Anche quest’anno la tradizione si rinnova con un ricco programma di celebrazioni religiose, attività culturali e momenti di aggregazione, pensati per rafforzare il senso di appartenenza e la crescita spirituale della comunità, guidata con dedizione dal parroco Don Roberto Aparo.
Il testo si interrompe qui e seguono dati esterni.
# Metabolic pathways - Burkholderia thailandensis 2002721643 (part 8 of 10)
KEGG pathway bthl01100
Organism: Burkholderia thailandensis 2002721643 (Prokaryotes > Bacteria > Betaproteobacteria > Burkholderia)

[Further reactions]
* 3',5'-Cyclic AMP <=> AMP. 3',5'-Cyclic AMP + H2O <=> AMP (R00191, EC 3.1.4.53). Catalysed by 3',5'-cyclic-AMP phosphodiesterase: BG87_2733.
* dATP <=> dADP. dATP + Pyruvate <=> dADP + Phosphoenolpyruvate (R01138, EC 2.7.1.40). Catalysed by pyruvate kinase: pyk.
* dADP <=> dAMP. ATP + dAMP <=> ADP + dADP (R01547, EC 2.7.4.3). Catalysed by adenylate kinase: adk.
* dAMP <=> Deoxyadenosine. dAMP + H2O <=> Deoxyadenosine + Orthophosphate (R02088, EC 3.1.3.5). Catalysed by 5'/3'-nucleotidase: surE.
* ATP <=> dATP. ATP + Formate <=> dATP + CO2 + H2O (R11634, EC 1.1.98.6). Catalysed by ribonucleoside-triphosphate reductase (formate): nrdD.
* Dimethyl sulfone <=> Methanesulfonic acid. Dimethyl sulfone + 2 Reduced FMN + 2 Oxygen <=> Methanesulfonic acid + Formaldehyde + 2 FMN + 2 H2O (R10203, EC 1.14.14.35). Catalysed by dimethylsulfone monooxygenase: sfnG (BG87_4533).
* Methanesulfonic acid <=> Sulfite. Methanesulfonic acid + Reduced FMN + Oxygen <=> FMN + Sulfite + H2O + Formaldehyde (R10206, EC 1.14.14.34, 1.14.14.5). Catalysed by FMN reductase: BG87_3715; alkanesulfonate monooxygenase: ssuD (BG87_2398).
* L-Methionine <=> Methanethiol. L-Methionine + H2O <=> Methanethiol + Ammonia + 2-Oxobutanoate (R00654, EC 4.4.1.11). Catalysed by methionine-gamma-lyase: BG87_4227.
* L-Methionine <=> L-Methionine S-oxide. L-Methionine + Thioredoxin disulfide + H2O <=> L-Methionine S-oxide + Thioredoxin (R02025, EC 1.8.4.14). Catalysed by L-methionine (R)-S-oxide reductase: BG87_1645.
* Cob(I)yrinate a,c diamide <=> Adenosyl cobyrinate a,c diamide. Cob(I)yrinate a,c diamide + ATP <=> Adenosyl cobyrinate a,c diamide + Triphosphate (R05220, EC 2.5.1.17). Catalysed by cob(I)alamin adenosyltransferase: BG87_1182; cob(I)alamin adenosyltransferase: cobO.
* 1-(5'-Phosphoribosyl)-5-amino-4-imidazolecarboxamide <=> 5-Amino-4-imidazolecarboxyamide. 1-(5'-Phosphoribosyl)-5-amino-4-imidazolecarboxamide + Diphosphate <=> 5-Amino-4-imidazolecarboxyamide + 5-Phospho-alpha-D-ribose 1-diphosphate (R04378, EC 2.4.2.7). Catalysed by adenine phosphoribosyltransferase: apt.
* Hypoxanthine <=> Adenine. Adenine + H2O <=> Hypoxanthine + Ammonia (R01244, EC 3.5.4.2). Catalysed by adenine deaminase: add (BG87_1512).
* IMP <=> Hypoxanthine. IMP + Diphosphate <=> Hypoxanthine + 5-Phospho-alpha-D-ribose 1-diphosphate (R01132, EC 2.4.2.8). Catalysed by hypoxanthine phosphoribosyltransferase: BG87_1041.
* Dimethylallyl diphosphate <=> tRNA containing 6-isopentenyladenosine. Dimethylallyl diphosphate + tRNA adenine <=> Diphosphate + tRNA containing 6-isopentenyladenosine (R01122, EC 2.5.1.75). Catalysed by tRNA dimethylallyltransferase: miaA (BG87_1207).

Arangea si conferma una realtà viva e dinamica, animata dal lavoro delle associazioni locali e dal recente Comitato di Quartiere, nato come importante presidio civico del territorio. L’intera comunità invita con gioia cittadini e visitatori a partecipare ai festeggiamenti religiosi e civili in onore di San Giovanni Nepomuceno.

PROGRAMMA 2026
CELEBRAZIONI RELIGIOSE
18 – 26 maggio
Ore 18:30 — Novena e Santa Messa
16 maggio
Ore 19:00 — Santa Messa nella Solennità di San Giovanni Nepomuceno
17 maggio
Ore 8:30, 10:30 e 17:00 — Sante Messe
Ore 17:45 — Processione della statua del Santo per le vie del quartiere
19 maggio
Ore 18:30 — Santa Messa comunitaria presso la “Casa del Sole”, con esposizione della statua del Santo
20 maggio
Ore 18:30 — Santa Messa comunitaria presso la diramazione Irto (fronte minimarket), con esposizione della statua del Santo
21 maggio
Ore 18:30 — Santa Messa comunitaria presso la IV Traversa Genoese (cortile ex centro estetico), con esposizione della statua del Santo
26 maggio
Ore 19:00 — Santa Messa nella Solennità di San Filippo Neri
29 maggio
Ore 19:00 — Santa Messa presieduta da S.E. Mons. Fortunato Morrone con amministrazione del Sacramento della Cresima
ATTIVITÀ SPORTIVE, CULTURALI E LUDICHE
22 maggio
Ore 19:30 — Torneo di briscola a coppie
23 maggio
Ore 18:00 — Partita di calcio a 8 “Vecchie Glorie di Parrocchia”
25 maggio
Ore 17:30 — Torneo di ping pong
27 maggio
Ore 17:30 — Torneo di calcio balilla a coppie
16 maggio
Ore 21:00 — Serata musicale in Piazza Chiesa con la Liberarte Band
17 maggio
Ore 21:00 — Serata musicale in Piazza Chiesa con Peppe Sapone Trio 2026
30 maggio
Ore 20:30 — Cena comunitaria presso il cortile parrocchiale con musica, balli tradizionali, sorteggi e premiazione dei tornei.